- AMP + ATP <-> 2 ADP in the cytosol. Adenylate kinase (EC 2.7.4.3), encoded by G_PROKKA_00339.
- ATP -> CAMP + Diphosphate in the cytosol. Adenylate cyclase (EC 4.6.1.1), encoded by G_PROKKA_00432.
- CAMP + H2O -> AMP + H+ in the cytosol. 3',5'-cyclic-nucleotide phosphodiesterase (EC 3.1.4.53), encoded by G_PROKKA_01446.
- N-Acetyl-D-glucosamine(anhydrous)N-Acetylmuramyl-tetrapeptide + H2O -> L-alanine-D-glutamate-meso-2,6-diaminoheptanedioate-D-alanine + N-Acetyl-D-glucosamine(anhydrous)N-Acetylmuramic acid in the cytosol. N-Acetyl-D-glucosamine(anhydrous)N-Acetylmuramyl-tetrapeptide amidase, encoded by G_PROKKA_00640.
- L-alanine-D-glutamate-meso-2,6-diaminoheptanedioate-D-alanine + H2O -> L-alanine-D-glutamate-meso-2,6-diaminoheptanedioate + D-Alanine in the cytosol. Tetrapeptide L,D-carboxypeptidase, encoded by G_PROKKA_00843.
- N-Acetyl-D-glucosamine(anhydrous)N-Acetylmuramic acid + H2O -> N-Acetyl-D-glucosamine + 1,6-anhydrous-N-Acetylmuramate in the cytosol. N-Acetyl-D-glucosamine(anhydrous)N-Acetylmuramyl beta -1,4-N-acetylglucosaminidase, encoded by G_PROKKA_01282.
- N-Acetyl-D-glucosamine + ATP -> N-Acetyl-D-glucosamine 6-phosphate + ADP + H+ in the cytosol. N-acetylglucosamine kinase (EC 2.7.1.59), no gene assigned.
- 1,6-anhydrous-N-Acetylmuramate + ATP + H2O -> N-acetylmuramate 6-phosphate + ADP + H+ in the cytosol. 1,6-anhydrous-N-Acetylmuramate kinase, encoded by G_PROKKA_01137.
- N-acetylmuramate 6-phosphate + H2O -> N-Acetyl-D-glucosamine 6-phosphate + D-Lactate in the cytosol. N-acetylmuramate 6-phosphate hydrolase (EC 4.2.1.126), no gene assigned.
- N-Acetyl-D-glucosamine(anhydrous)N-Acetylmuramyl-tetrapeptide + H2O -> D-Alanine + N-Acetyl-D-glucosamine(anhydrous)N-Acetylmuramyl-tripeptide in the cytosol. N-Acetyl-D-glucosamine(anhydrous)N-Acetylmuramyl-tetrapeptide L,D-carboxypeptidase, encoded by G_PROKKA_00843.
- N-Acetyl-D-glucosamine(anhydrous)N-Acetylmuramyl-tripeptide + H2O -> L-alanine-D-glutamate-meso-2,6-diaminoheptanedioate + N-Acetyl-D-glucosamine(anhydrous)N-Acetylmuramic acid in the cytosol. N-Acetyl-D-glucosamine(anhydrous)N-Acetylmuramyl-tripeptide amidase, encoded by G_PROKKA_00640.
- N-Acetyl-D-glucosamine(anhydrous)N-Acetylmuramyl-tripeptide + H2O -> N-Acetyl-D-glucosamine + 1,6-anhydrous-N-Acetylmuramyl-tripeptide in the cytosol. N-Acetyl-D-glucosamine(anhydrous)N-Acetylmuramyl-tripeptide beta -1,4-N-acetylglucosaminidase, encoded by G_PROKKA_01282.
- 1,6-anhydrous-N-Acetylmuramyl-tripeptide + H2O -> L-alanine-D-glutamate-meso-2,6-diaminoheptanedioate + 1,6-anhydrous-N-Acetylmuramate in the cytosol. Anhydrous-N-Acetylmuramyl-tripeptide amidase, encoded by G_PROKKA_00640.
- N-Acetyl-D-glucosamine(anhydrous)N-Acetylmuramyl-tetrapeptide + H2O -> N-Acetyl-D-glucosamine + 1,6-anhydrous-N-Acetylmuramyl-tetrapeptide in the cytosol. N-Acetyl-D-glucosamine(anhydrous)N-Acetylmuramyl-tetrapeptide beta -1,4-N-acetylglucosaminidase, encoded by G_PROKKA_01282.
- 1,6-anhydrous-N-Acetylmuramyl-tetrapeptide + H2O -> L-alanine-D-glutamate-meso-2,6-diaminoheptanedioate-D-alanine + 1,6-anhydrous-N-Acetylmuramate in the cytosol. Anhydrous-N-Acetylmuramyl-tetrapeptide amidase, encoded by G_PROKKA_00640.
- 1,6-anhydrous-N-Acetylmuramyl-tetrapeptide + H2O -> D-Alanine + 1,6-anhydrous-N-Acetylmuramyl-tripeptide in the cytosol. Anhydrous-N-Acetylmuramyl-tetrapeptide L,D-carboxypeptidase, encoded by G_PROKKA_00843.
- D-Glyceraldehyde + H+ + NADH <-> Glycerol + NAD+ in the cytosol. Alcohol dehydrogenase (glycerol) (EC 1.1.1.72), encoded by G_PROKKA_00652 or G_PROKKA_00755 or G_PROKKA_01629.
- Glycerol -> H2O + 3-Hydroxypropanal in the cytosol. Glycerol dehydratase (EC 4.2.1.30), no gene assigned.
- H+ + NADH + 3-Hydroxypropanal <-> NAD+ + 1,3-Propanediol in the cytosol. 1,3-propanediol dehydrogenase (EC 1.1.1.202), encoded by G_PROKKA_00755.
- ATP + Glycerol -> ADP + Glycerol 3-phosphate + H+ in the cytosol. Glycerol kinase (EC 2.7.1.30), encoded by G_PROKKA_00735.
- D-Glyceraldehyde + H+ + NADPH -> Glycerol + NADP+ in the cytosol. Alcohol dehydrogenase  glycerol  NADP (EC 1.1.1.72), encoded by G_PROKKA_00526.
- NAD+ + 1-Propanol <-> H+ + NADH + Propanal in the cytosol. Alcohol dehydrogenase (propanol) (EC 1.1.1.202), encoded by G_PROKKA_00755.
- H2O + NADP+ + Propanal -> 2 H+ + NADPH + Propionate (n-C3:0) in the cytosol. Aldehyde dehydrogenase (propanal, NADP), encoded by G_PROKKA_00759.
- H2O + NAD+ + Phenylacetaldehyde <-> 2 H+ + NADH + Phenylacetic acid in the cytosol. Aldehyde dehydrogenase (phenylacetaldehyde, NAD) (EC 1.2.1.5), no gene assigned.
- Cys-Gly + H2O -> L-Cysteine + Glycine in the cytosol. Alanyl aminopeptidase (cys-gly) (EC 3.4.13.18), encoded by G_PROKKA_00137 or G_PROKKA_00388 or G_PROKKA_01292 or G_PROKKA_01421.
- H2O + L-Prolinylglycine -> Glycine + L-Proline in the cytosol. Aminopeptidase (pro-gly), encoded by G_PROKKA_00388 or G_PROKKA_01292 or G_PROKKA_01421.
- 2 ATP + H+ -> P1,P4-Bis(5'-adenosyl) tetraphosphate + Diphosphate in the cytosol. Ap4A synthetase (EC 2.7.7), encoded by G_PROKKA_00464.
- P1,P4-Bis(5'-adenosyl) tetraphosphate + H2O -> 2 ADP + 2 H+ in the cytosol. Ap4A hydrolase (EC 3.6.1.41), encoded by G_PROKKA_00881 or G_PROKKA_01555.
- D Arabinose <-> D-Ribulose in the cytosol. L-fucose isomerase (EC 5.3.1.3), encoded by G_PROKKA_01012.
- NAD+ + Ribitol <-> H+ + NADH + D-Ribulose in the cytosol. Ribitol dehydrogenase (EC 1.1.1.56), encoded by G_PROKKA_00220.
- L-Arginine + H+ -> Agmatine + CO2 in the periplasm. Arginine decarboxylase (EC 4.1.1.19), no gene assigned.
- L-Asparagine + H2O -> L-Aspartate + Ammonium in the cytosol. L-asparaginase (EC 3.5.1.38), encoded by G_PROKKA_00795.
- L-Aspartate + H+ -> Beta-Alanine + CO2 in the cytosol. Aspartate 1-decarboxylase (EC 4.1.1.15), encoded by G_PROKKA_01377 or G_PROKKA_01805.
- L-Aspartate + ATP <-> 4-Phospho-L-aspartate + ADP in the cytosol. Aspartate kinase (EC 2.7.2.4), encoded by G_PROKKA_00423.
- L-Aspartate 4-semialdehyde + NADP+ + Phosphate <-> 4-Phospho-L-aspartate + H+ + NADPH in the cytosol. Aspartate-semialdehyde dehydrogenase (EC 1.2.1.11), encoded by G_PROKKA_01998.
- 4-Phospho-L-aspartate + H+ + NADPH -> L-Aspartate 4-semialdehyde + NADP+ + Phosphate in the cytosol. Aspartate semialdehyde dehydrogenase  irreversible (EC 1.2.1.11), encoded by G_PROKKA_01998.
- L-Homoserine + NAD+ <-> L-Aspartate 4-semialdehyde + H+ + NADH in the cytosol. HSDx (EC 1.1.1.3), encoded by G_PROKKA_00953.
- L-Aspartate + H2O + O2 -> Hydrogen peroxide + Ammonium + Oxaloacetate in the cytosol. L-aspartate oxidase (EC 1.4.3.2), encoded by G_PROKKA_00608.
- L-Aspartate + Ubiquinone-8 -> H+ + Iminoaspartate + Ubiquinol-8 in the cytosol. L-aspartate oxidase, encoded by G_PROKKA_00608.
- L-Aspartate + O2 -> H+ + Hydrogen peroxide + Iminoaspartate in the cytosol. L-aspartate oxidase (EC 1.4.3.16), encoded by G_PROKKA_00608.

**DIRECTIONS:**
Repeat exactly the lines above from the one with "- ATP -> CAMP" up to and including the one with "L-alanine-D-glutamate-meso-2,6-diaminoheptanedioate + D-Alanine". No other line belongs in the reply.

**SOLUTION FOR THIS PROBLEM:**
- ATP -> CAMP + Diphosphate in the cytosol. Adenylate cyclase (EC 4.6.1.1), encoded by G_PROKKA_00432.
- CAMP + H2O -> AMP + H+ in the cytosol. 3',5'-cyclic-nucleotide phosphodiesterase (EC 3.1.4.53), encoded by G_PROKKA_01446.
- N-Acetyl-D-glucosamine(anhydrous)N-Acetylmuramyl-tetrapeptide + H2O -> L-alanine-D-glutamate-meso-2,6-diaminoheptanedioate-D-alanine + N-Acetyl-D-glucosamine(anhydrous)N-Acetylmuramic acid in the cytosol. N-Acetyl-D-glucosamine(anhydrous)N-Acetylmuramyl-tetrapeptide amidase, encoded by G_PROKKA_00640.
- L-alanine-D-glutamate-meso-2,6-diaminoheptanedioate-D-alanine + H2O -> L-alanine-D-glutamate-meso-2,6-diaminoheptanedioate + D-Alanine in the cytosol. Tetrapeptide L,D-carboxypeptidase, encoded by G_PROKKA_00843.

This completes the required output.